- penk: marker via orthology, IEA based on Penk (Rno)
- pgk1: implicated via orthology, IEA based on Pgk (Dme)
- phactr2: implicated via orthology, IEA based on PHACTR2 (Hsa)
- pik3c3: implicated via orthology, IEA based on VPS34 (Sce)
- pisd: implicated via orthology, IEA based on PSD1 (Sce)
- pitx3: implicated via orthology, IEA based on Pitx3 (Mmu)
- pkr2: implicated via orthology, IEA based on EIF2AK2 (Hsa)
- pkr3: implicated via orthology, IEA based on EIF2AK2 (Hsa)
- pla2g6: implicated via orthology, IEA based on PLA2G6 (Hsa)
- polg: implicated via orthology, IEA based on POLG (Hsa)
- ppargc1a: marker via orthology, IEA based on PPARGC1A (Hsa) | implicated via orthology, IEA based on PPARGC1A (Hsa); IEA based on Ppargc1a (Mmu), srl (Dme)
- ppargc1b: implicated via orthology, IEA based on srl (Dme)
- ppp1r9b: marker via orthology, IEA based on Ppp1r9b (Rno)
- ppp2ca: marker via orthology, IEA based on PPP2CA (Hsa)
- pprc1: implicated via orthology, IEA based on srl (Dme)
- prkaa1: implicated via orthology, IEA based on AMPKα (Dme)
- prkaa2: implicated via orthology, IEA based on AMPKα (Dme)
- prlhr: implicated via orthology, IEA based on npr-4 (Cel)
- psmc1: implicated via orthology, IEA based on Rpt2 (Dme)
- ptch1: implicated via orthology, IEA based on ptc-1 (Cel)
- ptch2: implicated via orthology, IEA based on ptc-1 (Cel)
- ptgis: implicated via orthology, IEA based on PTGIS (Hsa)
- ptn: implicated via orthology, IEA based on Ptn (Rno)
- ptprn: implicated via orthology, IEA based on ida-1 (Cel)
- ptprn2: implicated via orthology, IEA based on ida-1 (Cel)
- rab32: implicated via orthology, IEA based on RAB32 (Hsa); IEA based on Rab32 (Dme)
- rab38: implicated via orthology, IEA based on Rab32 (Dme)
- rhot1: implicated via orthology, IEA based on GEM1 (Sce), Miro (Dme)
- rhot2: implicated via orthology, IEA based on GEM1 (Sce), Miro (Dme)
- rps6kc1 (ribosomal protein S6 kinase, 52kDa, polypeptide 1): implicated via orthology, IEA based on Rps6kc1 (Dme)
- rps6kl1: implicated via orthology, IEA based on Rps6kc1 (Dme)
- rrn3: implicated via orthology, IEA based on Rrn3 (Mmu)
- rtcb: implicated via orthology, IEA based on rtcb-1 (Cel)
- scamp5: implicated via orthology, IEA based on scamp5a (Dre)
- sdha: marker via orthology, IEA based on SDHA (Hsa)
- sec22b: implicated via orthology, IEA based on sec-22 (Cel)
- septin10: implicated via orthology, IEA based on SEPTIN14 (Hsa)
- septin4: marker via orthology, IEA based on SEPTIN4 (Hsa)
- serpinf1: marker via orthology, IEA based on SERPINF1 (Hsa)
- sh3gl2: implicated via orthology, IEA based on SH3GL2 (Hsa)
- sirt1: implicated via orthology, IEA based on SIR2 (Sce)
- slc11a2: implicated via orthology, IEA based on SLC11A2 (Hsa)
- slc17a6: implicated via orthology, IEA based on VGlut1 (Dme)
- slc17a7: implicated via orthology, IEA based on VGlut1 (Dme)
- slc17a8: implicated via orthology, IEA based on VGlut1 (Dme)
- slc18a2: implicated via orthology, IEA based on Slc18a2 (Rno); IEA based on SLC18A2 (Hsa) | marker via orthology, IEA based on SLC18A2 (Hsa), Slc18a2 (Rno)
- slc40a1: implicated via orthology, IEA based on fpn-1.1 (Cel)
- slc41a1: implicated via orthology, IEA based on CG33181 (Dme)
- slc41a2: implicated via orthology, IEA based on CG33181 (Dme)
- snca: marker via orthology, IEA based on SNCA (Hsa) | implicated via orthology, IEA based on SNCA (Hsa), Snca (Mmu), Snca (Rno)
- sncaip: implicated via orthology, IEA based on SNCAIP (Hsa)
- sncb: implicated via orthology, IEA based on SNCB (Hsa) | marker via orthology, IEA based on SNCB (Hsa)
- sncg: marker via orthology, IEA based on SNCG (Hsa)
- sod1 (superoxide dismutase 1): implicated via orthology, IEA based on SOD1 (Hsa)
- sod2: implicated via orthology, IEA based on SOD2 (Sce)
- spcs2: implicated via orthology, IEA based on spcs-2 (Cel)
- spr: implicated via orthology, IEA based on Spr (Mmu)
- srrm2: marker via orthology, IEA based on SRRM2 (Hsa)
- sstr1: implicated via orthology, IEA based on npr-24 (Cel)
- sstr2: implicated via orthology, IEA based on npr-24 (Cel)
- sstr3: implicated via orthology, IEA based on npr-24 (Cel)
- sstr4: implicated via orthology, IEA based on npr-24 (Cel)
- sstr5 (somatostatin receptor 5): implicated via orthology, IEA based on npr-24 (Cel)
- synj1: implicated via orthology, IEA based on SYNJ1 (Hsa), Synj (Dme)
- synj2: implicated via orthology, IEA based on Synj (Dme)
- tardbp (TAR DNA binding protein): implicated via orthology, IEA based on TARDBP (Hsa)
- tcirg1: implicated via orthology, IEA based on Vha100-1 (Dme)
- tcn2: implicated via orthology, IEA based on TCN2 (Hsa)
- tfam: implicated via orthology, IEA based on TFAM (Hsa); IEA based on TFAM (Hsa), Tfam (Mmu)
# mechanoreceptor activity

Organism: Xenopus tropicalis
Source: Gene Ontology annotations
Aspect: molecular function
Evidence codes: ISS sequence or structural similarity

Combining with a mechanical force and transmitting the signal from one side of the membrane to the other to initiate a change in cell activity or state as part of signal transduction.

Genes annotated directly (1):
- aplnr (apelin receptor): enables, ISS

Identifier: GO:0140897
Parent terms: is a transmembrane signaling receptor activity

·····

Try it
Your task is to quote the lines above, beginning with the first and ending with the one that holds "- pisd: implicated".

Task result
- penk: marker via orthology, IEA based on Penk (Rno)
- pgk1: implicated via orthology, IEA based on Pgk (Dme)
- phactr2: implicated via orthology, IEA based on PHACTR2 (Hsa)
- pik3c3: implicated via orthology, IEA based on VPS34 (Sce)
- pisd: implicated via orthology, IEA based on PSD1 (Sce)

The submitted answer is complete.